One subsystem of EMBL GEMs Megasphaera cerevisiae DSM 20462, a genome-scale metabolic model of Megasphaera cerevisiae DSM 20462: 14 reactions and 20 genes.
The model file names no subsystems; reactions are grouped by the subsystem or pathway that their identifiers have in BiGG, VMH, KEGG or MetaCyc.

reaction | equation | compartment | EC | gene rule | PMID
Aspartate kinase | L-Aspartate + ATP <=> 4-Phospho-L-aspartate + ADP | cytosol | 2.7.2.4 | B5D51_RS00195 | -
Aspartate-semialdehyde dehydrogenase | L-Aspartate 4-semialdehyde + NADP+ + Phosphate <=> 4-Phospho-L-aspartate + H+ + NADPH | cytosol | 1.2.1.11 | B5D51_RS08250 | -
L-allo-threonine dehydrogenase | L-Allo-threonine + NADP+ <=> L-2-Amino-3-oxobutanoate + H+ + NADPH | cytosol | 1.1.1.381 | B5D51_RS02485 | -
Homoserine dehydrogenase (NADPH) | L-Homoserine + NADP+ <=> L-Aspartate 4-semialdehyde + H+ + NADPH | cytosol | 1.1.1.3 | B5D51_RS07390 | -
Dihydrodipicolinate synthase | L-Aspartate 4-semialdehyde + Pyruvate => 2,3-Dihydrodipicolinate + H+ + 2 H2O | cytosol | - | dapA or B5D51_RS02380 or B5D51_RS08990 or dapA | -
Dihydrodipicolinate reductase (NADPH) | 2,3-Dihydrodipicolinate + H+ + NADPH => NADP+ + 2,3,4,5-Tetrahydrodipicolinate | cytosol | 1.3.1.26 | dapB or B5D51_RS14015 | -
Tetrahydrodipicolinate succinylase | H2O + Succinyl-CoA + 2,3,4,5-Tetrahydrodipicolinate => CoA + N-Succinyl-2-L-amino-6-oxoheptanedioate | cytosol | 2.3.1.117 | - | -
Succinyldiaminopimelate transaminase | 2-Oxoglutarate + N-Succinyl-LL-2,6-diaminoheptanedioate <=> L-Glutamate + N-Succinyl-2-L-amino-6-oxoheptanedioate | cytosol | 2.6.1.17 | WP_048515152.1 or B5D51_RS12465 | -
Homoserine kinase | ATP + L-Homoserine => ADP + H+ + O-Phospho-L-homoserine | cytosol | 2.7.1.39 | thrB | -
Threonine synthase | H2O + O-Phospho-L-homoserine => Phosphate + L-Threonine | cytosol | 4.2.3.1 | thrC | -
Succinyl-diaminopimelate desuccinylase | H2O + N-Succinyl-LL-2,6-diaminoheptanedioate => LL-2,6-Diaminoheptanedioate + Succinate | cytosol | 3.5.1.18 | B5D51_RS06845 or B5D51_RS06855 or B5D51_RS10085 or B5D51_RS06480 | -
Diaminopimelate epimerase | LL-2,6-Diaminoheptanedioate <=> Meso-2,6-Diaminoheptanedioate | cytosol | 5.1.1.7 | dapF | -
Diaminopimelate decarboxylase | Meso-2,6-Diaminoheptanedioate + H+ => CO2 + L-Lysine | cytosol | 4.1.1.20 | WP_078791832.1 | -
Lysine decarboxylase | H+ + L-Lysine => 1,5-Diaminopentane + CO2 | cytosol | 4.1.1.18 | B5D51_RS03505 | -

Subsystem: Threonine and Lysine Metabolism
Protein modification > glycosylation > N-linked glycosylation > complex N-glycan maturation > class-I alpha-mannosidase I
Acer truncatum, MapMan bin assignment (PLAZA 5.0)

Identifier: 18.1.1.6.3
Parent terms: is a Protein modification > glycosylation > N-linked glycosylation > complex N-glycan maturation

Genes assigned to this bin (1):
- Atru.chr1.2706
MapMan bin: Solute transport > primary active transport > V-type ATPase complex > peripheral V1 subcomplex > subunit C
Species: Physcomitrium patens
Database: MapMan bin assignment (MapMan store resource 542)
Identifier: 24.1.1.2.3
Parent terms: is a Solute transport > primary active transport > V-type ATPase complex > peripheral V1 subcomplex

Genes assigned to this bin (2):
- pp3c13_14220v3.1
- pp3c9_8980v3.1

> [Activity]: Exactly as they appear, output the line holding "Parent terms: is a Solute" and all lines after it through the end of the listing above, and only those.

> [Solution]:
Parent terms: is a Solute transport > primary active transport > V-type ATPase complex > peripheral V1 subcomplex

Genes assigned to this bin (2):
- pp3c13_14220v3.1
- pp3c9_8980v3.1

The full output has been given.